> **EXERCISE DESCRIPTION**:
Start with the first line of the material. Repeat each line exactly through the one that contains "Evidence codes: IBA".

> **DATASET**:
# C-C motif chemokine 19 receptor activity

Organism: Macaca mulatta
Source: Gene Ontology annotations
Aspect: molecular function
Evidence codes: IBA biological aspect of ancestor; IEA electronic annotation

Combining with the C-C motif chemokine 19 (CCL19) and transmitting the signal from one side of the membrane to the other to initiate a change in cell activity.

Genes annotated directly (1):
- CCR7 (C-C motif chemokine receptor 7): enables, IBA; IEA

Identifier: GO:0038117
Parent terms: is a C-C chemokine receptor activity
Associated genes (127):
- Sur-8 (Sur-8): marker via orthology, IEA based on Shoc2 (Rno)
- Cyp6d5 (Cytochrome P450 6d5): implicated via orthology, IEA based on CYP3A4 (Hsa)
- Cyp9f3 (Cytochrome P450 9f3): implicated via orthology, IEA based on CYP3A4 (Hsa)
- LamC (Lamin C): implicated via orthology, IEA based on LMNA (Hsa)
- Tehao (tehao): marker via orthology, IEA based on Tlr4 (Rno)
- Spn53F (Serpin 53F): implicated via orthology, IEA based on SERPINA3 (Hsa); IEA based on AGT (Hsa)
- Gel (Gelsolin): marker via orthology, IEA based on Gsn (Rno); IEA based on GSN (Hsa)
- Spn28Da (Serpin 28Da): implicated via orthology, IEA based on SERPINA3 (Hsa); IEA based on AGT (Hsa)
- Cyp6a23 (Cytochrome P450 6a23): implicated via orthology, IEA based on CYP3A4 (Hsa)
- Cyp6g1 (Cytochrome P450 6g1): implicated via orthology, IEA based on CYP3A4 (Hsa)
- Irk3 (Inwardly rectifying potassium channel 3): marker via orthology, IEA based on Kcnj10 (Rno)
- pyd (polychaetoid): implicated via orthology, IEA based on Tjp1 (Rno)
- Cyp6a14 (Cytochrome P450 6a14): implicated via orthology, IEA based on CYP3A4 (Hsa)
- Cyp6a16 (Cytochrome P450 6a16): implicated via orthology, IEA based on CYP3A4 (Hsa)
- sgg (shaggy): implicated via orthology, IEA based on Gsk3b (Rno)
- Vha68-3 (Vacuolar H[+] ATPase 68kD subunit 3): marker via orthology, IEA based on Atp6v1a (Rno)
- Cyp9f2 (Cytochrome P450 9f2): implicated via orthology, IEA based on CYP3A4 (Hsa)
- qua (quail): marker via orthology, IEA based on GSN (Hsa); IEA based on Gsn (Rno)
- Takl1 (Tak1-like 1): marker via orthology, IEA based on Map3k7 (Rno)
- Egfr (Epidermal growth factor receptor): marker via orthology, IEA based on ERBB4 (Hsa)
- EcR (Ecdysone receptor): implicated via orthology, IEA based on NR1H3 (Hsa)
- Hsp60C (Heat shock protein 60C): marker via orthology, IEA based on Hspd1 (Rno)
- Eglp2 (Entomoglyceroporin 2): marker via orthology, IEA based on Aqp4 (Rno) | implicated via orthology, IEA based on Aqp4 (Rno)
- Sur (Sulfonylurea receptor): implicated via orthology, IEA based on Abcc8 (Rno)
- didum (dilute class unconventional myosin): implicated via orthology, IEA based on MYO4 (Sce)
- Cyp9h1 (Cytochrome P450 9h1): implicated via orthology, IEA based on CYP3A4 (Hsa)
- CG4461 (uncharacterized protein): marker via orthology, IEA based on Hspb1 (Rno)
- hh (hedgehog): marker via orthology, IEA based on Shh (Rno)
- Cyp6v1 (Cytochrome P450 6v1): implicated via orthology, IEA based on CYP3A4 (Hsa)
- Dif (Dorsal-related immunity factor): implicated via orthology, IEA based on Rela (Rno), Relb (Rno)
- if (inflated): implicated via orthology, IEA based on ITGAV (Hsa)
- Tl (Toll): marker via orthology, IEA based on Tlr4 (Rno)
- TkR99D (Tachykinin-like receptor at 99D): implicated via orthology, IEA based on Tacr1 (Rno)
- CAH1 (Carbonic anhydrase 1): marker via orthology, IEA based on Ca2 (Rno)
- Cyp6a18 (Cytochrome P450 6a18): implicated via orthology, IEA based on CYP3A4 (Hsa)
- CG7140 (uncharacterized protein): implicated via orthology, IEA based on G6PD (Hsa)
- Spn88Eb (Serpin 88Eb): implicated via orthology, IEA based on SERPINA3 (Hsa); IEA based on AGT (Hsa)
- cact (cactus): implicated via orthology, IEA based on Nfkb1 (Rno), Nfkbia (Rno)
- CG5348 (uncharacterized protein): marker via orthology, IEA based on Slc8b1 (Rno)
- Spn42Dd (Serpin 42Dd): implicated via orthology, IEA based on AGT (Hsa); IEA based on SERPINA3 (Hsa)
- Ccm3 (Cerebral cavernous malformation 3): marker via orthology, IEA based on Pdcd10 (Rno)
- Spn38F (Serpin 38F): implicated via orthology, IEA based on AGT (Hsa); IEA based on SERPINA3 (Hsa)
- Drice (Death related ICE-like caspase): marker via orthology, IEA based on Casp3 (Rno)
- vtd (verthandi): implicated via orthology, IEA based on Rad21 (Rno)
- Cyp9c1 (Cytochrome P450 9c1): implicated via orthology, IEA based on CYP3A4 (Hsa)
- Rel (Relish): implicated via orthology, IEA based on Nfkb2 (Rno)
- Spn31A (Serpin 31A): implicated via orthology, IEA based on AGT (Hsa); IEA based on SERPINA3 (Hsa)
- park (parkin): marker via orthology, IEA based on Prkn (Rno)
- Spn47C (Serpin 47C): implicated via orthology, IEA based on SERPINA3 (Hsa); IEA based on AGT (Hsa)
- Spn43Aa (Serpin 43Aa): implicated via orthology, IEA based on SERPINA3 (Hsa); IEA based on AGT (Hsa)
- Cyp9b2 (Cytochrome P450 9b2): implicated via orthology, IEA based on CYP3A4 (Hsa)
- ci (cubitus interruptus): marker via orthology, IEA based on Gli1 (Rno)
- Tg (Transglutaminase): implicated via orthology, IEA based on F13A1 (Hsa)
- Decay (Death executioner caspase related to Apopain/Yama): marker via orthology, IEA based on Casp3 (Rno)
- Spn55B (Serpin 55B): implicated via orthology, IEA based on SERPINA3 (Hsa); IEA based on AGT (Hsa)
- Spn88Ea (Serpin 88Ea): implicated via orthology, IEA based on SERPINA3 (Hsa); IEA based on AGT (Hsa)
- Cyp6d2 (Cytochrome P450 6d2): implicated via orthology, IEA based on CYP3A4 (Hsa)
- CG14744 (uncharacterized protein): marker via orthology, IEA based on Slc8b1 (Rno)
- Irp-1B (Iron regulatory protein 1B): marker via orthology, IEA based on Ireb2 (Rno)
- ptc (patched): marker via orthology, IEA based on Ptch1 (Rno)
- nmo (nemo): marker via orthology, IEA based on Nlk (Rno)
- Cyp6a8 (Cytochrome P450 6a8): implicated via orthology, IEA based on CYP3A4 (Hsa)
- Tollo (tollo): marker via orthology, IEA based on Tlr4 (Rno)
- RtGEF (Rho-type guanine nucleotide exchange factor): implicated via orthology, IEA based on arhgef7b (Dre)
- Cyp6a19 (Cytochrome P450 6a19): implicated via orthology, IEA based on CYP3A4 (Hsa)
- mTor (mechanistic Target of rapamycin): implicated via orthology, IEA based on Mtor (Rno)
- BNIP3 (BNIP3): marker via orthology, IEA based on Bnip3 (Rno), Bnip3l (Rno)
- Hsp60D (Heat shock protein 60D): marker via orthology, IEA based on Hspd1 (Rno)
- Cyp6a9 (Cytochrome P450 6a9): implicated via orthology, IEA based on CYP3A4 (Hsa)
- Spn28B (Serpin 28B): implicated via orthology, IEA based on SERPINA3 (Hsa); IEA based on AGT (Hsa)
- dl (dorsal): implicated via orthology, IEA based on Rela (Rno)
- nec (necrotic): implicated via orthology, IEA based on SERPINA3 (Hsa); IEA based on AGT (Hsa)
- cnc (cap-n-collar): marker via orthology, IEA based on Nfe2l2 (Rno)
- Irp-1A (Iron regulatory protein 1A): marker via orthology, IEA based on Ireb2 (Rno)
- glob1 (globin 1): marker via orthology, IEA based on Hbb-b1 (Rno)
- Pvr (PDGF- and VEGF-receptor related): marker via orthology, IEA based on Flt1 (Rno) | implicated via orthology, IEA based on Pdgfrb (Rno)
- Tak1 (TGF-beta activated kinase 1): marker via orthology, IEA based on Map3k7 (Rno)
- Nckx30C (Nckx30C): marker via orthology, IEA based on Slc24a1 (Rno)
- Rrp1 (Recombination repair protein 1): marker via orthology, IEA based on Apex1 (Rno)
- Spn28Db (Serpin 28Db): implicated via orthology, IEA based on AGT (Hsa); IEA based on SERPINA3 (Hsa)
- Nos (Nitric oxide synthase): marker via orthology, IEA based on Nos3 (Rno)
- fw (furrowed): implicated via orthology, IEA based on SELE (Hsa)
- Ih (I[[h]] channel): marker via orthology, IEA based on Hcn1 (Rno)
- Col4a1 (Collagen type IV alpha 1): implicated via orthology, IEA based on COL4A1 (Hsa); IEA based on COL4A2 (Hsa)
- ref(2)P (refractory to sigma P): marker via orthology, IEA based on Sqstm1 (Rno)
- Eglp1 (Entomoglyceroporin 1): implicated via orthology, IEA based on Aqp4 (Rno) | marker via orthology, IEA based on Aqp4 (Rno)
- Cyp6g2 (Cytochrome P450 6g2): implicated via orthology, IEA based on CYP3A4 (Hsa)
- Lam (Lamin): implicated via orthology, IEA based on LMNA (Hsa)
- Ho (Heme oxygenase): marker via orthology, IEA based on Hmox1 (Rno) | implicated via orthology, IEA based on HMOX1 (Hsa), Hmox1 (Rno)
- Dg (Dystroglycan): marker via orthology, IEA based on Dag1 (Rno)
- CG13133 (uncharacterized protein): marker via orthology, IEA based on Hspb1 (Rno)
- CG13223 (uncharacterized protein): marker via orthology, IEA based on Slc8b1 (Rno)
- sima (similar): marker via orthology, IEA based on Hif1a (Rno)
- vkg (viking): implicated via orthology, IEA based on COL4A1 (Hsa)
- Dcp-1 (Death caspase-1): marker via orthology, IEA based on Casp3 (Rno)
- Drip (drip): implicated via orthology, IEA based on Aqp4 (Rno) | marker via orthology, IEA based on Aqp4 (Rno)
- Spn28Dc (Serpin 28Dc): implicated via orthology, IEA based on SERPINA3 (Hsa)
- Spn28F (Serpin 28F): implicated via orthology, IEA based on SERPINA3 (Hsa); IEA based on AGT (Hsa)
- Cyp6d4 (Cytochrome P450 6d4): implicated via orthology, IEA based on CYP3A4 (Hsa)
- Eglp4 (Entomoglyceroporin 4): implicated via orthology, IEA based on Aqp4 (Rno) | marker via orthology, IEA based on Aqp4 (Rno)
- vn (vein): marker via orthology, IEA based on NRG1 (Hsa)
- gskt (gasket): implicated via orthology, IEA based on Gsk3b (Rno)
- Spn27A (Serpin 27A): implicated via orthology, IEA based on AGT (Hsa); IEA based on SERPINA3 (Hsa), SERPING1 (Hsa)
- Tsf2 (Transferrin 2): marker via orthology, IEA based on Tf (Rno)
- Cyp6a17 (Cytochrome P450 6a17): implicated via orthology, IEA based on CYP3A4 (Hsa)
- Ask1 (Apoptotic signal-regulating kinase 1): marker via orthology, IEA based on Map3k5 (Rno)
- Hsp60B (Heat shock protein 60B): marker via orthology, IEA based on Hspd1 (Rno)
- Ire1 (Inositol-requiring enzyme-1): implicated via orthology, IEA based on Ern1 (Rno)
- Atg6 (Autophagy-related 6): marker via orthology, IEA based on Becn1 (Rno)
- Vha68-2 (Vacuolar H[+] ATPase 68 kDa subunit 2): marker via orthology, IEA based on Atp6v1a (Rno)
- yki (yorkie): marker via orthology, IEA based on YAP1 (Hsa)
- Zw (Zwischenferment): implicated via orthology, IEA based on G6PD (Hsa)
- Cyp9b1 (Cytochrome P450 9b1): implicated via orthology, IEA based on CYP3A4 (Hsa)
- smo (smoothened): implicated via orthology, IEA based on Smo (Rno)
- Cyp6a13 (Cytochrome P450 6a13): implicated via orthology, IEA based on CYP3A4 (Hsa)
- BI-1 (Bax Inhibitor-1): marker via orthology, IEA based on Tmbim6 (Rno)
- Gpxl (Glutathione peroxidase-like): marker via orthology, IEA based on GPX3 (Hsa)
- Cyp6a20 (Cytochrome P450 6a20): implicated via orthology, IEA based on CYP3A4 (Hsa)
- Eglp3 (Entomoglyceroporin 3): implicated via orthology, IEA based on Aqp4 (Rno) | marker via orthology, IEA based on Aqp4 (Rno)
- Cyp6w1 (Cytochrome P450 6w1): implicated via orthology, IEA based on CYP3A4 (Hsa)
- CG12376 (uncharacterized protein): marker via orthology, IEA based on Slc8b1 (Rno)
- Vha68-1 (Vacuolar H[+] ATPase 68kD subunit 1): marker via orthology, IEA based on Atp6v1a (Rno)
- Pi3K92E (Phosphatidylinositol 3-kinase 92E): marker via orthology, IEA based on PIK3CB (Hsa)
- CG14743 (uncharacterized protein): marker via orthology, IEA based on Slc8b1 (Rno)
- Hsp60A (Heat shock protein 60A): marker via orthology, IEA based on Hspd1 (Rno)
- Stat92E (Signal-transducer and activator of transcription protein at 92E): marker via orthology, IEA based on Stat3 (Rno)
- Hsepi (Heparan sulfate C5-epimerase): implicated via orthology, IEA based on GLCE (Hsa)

> **RESPONSE FOR THIS EXERCISE**:
# C-C motif chemokine 19 receptor activity

Organism: Macaca mulatta
Source: Gene Ontology annotations
Aspect: molecular function
Evidence codes: IBA biological aspect of ancestor; IEA electronic annotation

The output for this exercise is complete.